In politics — especially on the campaign trail — key issue flip-flops are usually quite damaging. That’s not necessarily the case in monetary policy. Fed head Ben Bernanke had a whopper of a flip-flop nearly two months ago. But it was a very positive flip-flop for financial markets, the economy, and maybe even the sinking fortunes of the Republican Party.
Earlier this week, Wharton school finance lecturer Ken Thomas shed some light on the Fed chair’s flip-flop. Using the Freedom of Information Act, Thomas was able to unearth Bernanke’s calendar of phone calls and meetings during the height of this summer’s credit seize-up. By piecing together a logical narrative, he discovered that a day after the Fed’s August 7th decision to keep rates steady, and maintain their focus on inflation worries, Mr. Bernanke received a phone call from Wall Street powerhouse and former Clinton Treasury Secretary, Citigroup’s Robert Rubin.

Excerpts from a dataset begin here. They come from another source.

Curated chemical-gene interactions, Comparative Toxicogenomics Database
Organism: Danio rerio

Interactions in context:
- the compound binds to and affects the activity of AR protein (PMID 33049310)
- the compound binds to and results in increased activity of ESR1 protein (PMID 33049310)
- the compound binds to and results in increased activity of ESR2B protein (PMID 33049310)
- the compound binds to and results in increased activity of THRB protein (PMID 33049310)

Compound: metconazole (MeSH C000627121)
# Tasurgratinib (INN)
KEGG drug D12404

Properties
* Formula: C32H37N5O6
* Exact mass: 587.2744
* Mol weight: 587.67

Efficacy
* Antineoplastic, Receptor tyrosine kinase inhibitor

Targets
* FGFR1 (CD331)
* FGFR2 (CD332)
* FGFR3 (CD333)

Pathways of the targets
* Ras signaling pathway (hsa04014)
* PI3K-Akt signaling pathway (hsa04151)
* Pathways in cancer (hsa05200)

Class
* Antineoplastic
* DG01918  Tyrosine kinase inhibitor
* DG01917  Receptor tyrosine kinase inhibitor

Classification
* Drug groups > Antineoplastic > DG01918  Tyrosine kinase inhibitor > DG01917  Receptor tyrosine kinase inhibitor > DG03234  Tasurgratinib
* Target-based classification of drugs > Protein kinases > Receptor tyrosine kinases (RTK) > FGFR family > FGFR1 (CD331)
* Target-based classification of drugs > Protein kinases > Receptor tyrosine kinases (RTK) > FGFR family > FGFR2 (CD332)
* Target-based classification of drugs > Protein kinases > Receptor tyrosine kinases (RTK) > FGFR family > FGFR3 (CD333)

Comment
* Chemical structure group: DG03234
* Product (DG03234): D12405<JP>

Cross-references
* CAS: 1622204-21-0
* PubChem: 497620817
* PDB-CCD: A1LY1[PDBj]
Curated chemical-gene interactions, Comparative Toxicogenomics Database
Organism: Homo sapiens

The compound results in increased activity of protein:
- CACNA1H (PMID 18309285)

Compound: tyrphostin 47 (MeSH C060152)
Category: SHH signaling pathway
Organism: Homo sapiens
Source: CPAD, pathway

Members (5):
- PBXIP1, RACK1, SKI, TGFB1, TRIM16
# Naphazoline Predicted Metabolism Pathway new (PW176100)

Organism: Homo sapiens
Category: Metabolic

## Summary
Metabolites of Naphazoline are predicted with biotransformer.

## Proteins
Cytochrome P450 3A4 (CYP3A4, P08684)

## Compounds and other labels in the diagram
Liver; Naphazoline

## References
PMID 35536252
Text mining of the figure suggests these Homo sapiens genes: PINK1, CMM, MFN2, MFN1, OPTN

Caption: The mitophagy pathway and disruption mechanisms in hypertension
Paper: Mitophagy in Hypertensive Cardiac Hypertrophy: Mechanisms and Therapeutic Implications. Shijun Li, et al. J Clin Hypertens (Greenwich). 2025 Aug;27(8). PMC12358939, F2
Pathway figure: Mitophagy in Hypertensive Cardiac Hypertrophy: Mechanisms and Therapeutic Implications
MNXR144404: N-acetylglucosaminyldiphosphoundecaprenol N-acetyl-beta-D-mannosaminyltransferase

Reaction: UDP-N-acetyl-alpha-D-mannosamine (MNXM1101258) + N-Acetyl-D-glucosaminyldiphospho-(6Z)-2,6-dimethyl-2,6-nonadiene (MNXM168455) = UDP (MNXM1102128) + N-Acetyl-beta-D-mannosaminyl-1,4-N-acetyl-D-glucosaminyldiphospho-(6Z)-2,6-dimethyl-2,6-nonadiene (MNXM168448)
Not balanced or not checked.
Compounds:
- UDP-N-acetyl-alpha-D-mannosamine (MNXM1101258; chebi:68623), C17H25N3O17P2, charge -2, SMILES CC(=O)N[C@@H]1[C@@H](OP(=O)([O-])OP(=O)([O-])OC[C@H]2O[C@@H](N3C=CC(=O)NC3=O)[C@H](O)[C@@H]2O)O[C@H](CO)[C@@H](O)[C@@H]1O
- N-Acetyl-D-glucosaminyldiphospho-(6Z)-2,6-dimethyl-2,6-nonadiene (MNXM168455; sabiorkM:28919)
- UDP (MNXM1102128; chebi:58223), C9H11N2O12P2, charge -3, SMILES O=C1C=CN([C@@H]2O[C@H](COP(=O)([O-])OP(=O)([O-])[O-])[C@@H](O)[C@H]2O)C(=O)N1
- N-Acetyl-beta-D-mannosaminyl-1,4-N-acetyl-D-glucosaminyldiphospho-(6Z)-2,6-dimethyl-2,6-nonadiene (MNXM168448; sabiorkM:28918)
EC numbers: 2.4.1.187 (N-acetylglucosaminyldiphosphoundecaprenol N-acetyl-beta-D-mannosaminyltransferase)

The same reaction in each source database:
- SABIO-RK 13521: UDP-N-acetyl-D-mannosamine + N-Acetyl-D-glucosaminyldiphospho-(6Z)-2,6-dimethyl-2,6-nonadiene = UDP + N-Acetyl-beta-D-mannosaminyl-1,4-N-acetyl-D-glucosaminyldiphospho-(6Z)-2,6-dimethyl-2,6-nonadiene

Markets were already in disarray from the credit seize-up that started in mid-July. And while Thomas does not know the actual content of the Rubin call, subsequent calls and events strongly suggest that Bernanke rapidly changed his mind and steered the Fed towards a series of massive money additions to the banking system and a half point discount rate cut. All of which led to a shock and awe, liquidity-adding 50 basis point drop in the Fed funds rate on September 18th.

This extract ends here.